» **What is expected**
How many lines in the data below contain the string "dehydrogenase"? Answer with the number only.

» **Data for processing**

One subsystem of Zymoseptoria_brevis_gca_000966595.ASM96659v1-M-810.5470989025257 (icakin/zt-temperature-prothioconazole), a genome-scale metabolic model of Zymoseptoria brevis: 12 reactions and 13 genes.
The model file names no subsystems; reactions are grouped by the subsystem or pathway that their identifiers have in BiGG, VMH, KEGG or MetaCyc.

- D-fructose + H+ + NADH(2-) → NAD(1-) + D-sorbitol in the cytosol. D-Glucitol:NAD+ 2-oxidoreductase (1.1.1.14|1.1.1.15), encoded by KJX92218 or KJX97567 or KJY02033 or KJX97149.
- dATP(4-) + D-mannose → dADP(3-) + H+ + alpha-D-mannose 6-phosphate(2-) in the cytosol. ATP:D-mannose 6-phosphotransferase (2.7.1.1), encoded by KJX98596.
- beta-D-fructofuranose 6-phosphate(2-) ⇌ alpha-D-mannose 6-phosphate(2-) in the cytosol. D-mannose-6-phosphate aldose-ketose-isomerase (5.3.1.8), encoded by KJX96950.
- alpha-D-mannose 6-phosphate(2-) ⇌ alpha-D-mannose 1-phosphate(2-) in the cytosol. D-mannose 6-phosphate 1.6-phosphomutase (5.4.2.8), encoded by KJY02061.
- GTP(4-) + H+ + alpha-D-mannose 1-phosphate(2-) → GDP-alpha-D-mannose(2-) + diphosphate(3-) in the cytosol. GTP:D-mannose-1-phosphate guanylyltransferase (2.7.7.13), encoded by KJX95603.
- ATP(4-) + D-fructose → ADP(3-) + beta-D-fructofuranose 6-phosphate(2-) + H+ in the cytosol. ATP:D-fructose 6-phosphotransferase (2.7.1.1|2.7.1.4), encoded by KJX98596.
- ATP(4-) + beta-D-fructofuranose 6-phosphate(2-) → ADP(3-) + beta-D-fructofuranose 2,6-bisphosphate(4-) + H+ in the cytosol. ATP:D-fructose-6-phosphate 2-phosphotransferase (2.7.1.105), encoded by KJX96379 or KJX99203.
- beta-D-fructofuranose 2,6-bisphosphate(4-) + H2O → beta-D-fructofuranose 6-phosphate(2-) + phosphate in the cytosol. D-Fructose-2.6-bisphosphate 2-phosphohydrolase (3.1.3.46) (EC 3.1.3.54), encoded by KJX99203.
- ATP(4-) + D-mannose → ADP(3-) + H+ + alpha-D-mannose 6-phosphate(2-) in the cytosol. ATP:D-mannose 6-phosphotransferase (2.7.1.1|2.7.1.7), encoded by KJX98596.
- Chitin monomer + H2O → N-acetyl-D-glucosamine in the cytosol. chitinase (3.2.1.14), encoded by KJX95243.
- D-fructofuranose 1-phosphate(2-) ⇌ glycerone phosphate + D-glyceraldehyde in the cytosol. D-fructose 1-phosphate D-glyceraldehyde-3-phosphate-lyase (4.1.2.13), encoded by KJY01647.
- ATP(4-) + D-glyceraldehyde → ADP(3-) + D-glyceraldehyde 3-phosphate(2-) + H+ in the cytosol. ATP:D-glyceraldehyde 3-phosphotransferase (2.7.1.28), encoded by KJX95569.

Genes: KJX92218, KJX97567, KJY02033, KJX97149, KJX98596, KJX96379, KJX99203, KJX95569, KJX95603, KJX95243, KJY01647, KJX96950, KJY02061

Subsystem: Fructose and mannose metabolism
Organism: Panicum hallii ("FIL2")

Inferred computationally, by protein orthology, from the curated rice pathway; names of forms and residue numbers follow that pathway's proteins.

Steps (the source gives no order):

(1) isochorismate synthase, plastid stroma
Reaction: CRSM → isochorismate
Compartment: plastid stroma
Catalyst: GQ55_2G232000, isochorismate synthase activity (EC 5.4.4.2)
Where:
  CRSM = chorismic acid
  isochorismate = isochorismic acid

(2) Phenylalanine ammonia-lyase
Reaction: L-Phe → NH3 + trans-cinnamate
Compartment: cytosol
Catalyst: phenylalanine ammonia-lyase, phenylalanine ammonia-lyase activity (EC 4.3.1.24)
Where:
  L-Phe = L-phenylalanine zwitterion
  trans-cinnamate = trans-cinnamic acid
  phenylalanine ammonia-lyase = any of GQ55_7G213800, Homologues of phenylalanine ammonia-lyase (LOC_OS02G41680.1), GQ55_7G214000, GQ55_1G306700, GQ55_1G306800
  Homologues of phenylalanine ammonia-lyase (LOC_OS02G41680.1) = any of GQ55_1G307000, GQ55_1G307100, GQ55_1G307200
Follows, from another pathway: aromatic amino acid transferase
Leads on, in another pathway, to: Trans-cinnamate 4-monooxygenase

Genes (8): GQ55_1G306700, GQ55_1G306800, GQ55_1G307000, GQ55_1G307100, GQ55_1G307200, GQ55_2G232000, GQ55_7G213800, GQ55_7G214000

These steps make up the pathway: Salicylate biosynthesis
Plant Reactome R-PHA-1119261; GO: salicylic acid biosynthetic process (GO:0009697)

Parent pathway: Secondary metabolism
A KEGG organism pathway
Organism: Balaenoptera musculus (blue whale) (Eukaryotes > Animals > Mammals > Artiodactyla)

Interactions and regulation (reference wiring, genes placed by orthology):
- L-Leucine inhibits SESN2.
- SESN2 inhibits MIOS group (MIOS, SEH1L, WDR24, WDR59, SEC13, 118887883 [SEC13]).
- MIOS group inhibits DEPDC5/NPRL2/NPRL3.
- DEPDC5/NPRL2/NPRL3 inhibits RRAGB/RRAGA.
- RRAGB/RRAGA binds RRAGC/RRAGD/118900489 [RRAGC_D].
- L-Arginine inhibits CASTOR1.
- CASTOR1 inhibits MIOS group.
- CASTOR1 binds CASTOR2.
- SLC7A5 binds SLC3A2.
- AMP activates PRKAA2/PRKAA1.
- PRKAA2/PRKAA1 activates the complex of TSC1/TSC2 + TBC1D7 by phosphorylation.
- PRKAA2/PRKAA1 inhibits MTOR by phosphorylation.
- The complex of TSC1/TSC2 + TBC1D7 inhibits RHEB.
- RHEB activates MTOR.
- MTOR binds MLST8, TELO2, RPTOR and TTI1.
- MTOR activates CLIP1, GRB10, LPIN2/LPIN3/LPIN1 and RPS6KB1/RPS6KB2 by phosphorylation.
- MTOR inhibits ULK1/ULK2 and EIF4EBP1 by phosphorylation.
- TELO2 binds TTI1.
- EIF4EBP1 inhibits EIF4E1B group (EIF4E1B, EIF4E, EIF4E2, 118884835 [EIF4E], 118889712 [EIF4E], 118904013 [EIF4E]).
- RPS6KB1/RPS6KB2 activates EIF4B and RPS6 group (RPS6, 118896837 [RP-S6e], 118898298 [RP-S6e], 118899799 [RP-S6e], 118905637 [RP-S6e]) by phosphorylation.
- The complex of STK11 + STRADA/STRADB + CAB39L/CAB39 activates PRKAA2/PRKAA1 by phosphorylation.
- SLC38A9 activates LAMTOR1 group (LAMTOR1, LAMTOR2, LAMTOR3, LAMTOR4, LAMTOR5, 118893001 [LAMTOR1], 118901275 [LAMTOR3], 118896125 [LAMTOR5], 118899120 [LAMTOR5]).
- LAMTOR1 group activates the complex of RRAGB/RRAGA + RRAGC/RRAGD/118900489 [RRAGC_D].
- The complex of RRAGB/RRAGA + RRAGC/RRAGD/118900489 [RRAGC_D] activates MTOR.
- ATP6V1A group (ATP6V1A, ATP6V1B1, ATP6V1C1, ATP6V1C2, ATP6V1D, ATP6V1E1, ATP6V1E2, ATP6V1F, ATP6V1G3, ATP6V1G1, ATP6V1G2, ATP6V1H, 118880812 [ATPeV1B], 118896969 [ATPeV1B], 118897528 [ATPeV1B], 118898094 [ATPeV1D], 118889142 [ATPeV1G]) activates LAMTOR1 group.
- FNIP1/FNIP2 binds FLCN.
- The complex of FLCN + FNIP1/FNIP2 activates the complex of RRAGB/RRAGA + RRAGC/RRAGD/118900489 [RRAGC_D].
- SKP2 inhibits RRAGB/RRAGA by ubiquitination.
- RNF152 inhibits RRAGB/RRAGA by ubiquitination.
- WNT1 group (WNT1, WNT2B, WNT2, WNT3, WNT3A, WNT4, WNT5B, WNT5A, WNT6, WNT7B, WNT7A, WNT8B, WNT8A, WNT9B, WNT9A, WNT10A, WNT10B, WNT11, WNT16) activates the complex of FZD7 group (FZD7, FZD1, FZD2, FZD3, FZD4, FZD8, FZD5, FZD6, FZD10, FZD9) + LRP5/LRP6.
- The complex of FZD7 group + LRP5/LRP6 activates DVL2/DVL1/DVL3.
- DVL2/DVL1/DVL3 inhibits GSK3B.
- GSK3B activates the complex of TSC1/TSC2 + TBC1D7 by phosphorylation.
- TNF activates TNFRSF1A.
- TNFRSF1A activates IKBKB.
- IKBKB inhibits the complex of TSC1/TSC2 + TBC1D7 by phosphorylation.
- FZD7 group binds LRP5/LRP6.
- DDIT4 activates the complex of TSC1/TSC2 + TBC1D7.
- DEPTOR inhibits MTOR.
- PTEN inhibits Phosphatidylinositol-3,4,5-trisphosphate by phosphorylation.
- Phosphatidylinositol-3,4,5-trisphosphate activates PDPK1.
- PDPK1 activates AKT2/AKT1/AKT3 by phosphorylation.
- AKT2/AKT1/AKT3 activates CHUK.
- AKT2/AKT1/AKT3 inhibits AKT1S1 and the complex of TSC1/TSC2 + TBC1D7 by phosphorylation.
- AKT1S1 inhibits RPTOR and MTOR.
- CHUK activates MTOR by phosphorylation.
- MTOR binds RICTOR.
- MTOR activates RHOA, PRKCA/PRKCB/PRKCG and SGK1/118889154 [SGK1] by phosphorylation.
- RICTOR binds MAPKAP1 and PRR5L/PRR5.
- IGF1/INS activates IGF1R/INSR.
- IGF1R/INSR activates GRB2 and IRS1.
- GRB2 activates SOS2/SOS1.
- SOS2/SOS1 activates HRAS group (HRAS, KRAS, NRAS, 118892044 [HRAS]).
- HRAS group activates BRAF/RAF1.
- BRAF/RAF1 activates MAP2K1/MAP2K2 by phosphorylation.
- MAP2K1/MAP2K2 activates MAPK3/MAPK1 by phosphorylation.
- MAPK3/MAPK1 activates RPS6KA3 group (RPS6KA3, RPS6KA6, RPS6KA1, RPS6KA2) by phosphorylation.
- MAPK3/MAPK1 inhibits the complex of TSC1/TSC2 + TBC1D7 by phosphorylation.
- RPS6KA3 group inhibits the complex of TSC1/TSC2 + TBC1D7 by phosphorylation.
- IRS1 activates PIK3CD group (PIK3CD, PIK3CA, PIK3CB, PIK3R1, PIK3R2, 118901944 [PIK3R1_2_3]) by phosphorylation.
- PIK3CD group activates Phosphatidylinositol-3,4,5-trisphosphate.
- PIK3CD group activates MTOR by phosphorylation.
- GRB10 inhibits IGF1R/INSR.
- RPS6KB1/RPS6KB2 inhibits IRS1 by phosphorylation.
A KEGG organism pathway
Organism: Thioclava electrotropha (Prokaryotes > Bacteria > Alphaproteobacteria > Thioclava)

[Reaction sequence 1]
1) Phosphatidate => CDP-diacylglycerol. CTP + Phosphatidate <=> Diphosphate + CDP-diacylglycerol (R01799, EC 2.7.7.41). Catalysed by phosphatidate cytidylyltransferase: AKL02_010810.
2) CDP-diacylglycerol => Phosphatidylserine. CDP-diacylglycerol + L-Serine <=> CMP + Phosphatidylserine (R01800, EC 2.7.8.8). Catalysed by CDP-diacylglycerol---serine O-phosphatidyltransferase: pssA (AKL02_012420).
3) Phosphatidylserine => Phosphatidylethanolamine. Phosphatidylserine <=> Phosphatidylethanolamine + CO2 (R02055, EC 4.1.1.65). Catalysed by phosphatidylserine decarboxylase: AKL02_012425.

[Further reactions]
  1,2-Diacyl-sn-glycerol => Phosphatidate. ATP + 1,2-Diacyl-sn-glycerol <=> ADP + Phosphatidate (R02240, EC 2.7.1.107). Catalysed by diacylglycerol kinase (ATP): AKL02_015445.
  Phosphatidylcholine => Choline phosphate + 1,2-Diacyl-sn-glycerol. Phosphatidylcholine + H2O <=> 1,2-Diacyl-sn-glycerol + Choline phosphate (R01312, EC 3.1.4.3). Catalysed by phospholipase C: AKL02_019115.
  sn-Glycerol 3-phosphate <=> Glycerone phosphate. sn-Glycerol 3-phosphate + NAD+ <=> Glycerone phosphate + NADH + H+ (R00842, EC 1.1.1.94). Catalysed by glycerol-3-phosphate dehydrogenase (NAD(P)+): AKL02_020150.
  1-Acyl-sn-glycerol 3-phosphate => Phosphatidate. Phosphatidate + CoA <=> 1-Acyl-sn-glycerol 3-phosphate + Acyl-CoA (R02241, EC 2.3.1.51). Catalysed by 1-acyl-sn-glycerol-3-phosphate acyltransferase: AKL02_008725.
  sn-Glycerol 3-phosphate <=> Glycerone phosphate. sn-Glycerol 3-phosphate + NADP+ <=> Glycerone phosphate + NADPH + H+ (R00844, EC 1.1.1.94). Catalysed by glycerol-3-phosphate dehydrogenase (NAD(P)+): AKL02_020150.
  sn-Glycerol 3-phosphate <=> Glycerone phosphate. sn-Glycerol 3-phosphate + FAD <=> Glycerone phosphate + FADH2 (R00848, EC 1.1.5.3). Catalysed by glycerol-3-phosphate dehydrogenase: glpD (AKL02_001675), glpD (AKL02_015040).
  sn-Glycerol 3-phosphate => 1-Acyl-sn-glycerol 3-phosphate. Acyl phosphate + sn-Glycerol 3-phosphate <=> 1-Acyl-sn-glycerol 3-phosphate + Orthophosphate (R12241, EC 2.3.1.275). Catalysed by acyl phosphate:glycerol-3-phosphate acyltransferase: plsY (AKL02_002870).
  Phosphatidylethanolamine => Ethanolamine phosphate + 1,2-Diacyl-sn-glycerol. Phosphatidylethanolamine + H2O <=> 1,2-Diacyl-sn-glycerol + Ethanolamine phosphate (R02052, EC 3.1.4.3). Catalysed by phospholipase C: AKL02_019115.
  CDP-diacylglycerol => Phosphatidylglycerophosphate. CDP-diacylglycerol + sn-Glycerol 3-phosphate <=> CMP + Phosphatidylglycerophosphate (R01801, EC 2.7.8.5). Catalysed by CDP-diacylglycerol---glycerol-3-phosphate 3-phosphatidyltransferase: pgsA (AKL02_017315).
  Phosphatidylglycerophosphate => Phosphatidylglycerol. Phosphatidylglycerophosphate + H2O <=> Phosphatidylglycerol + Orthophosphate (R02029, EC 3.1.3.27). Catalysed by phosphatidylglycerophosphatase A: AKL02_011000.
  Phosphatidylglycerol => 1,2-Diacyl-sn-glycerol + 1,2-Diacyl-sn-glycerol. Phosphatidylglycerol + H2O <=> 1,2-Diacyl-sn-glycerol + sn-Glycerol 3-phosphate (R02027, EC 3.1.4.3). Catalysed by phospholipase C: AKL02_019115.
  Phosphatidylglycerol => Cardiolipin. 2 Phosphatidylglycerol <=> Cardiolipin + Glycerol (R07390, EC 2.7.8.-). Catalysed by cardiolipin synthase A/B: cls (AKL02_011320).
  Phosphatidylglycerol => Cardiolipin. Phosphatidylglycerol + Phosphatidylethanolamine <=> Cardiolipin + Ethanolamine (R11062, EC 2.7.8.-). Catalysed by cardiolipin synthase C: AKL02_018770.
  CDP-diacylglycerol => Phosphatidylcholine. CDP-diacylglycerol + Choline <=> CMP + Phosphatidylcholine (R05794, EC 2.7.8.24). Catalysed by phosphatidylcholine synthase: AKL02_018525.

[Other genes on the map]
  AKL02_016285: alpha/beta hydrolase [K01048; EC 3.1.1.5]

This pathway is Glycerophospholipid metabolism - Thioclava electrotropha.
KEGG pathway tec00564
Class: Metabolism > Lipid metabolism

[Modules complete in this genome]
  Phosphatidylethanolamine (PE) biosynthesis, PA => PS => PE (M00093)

» **Your solution**
3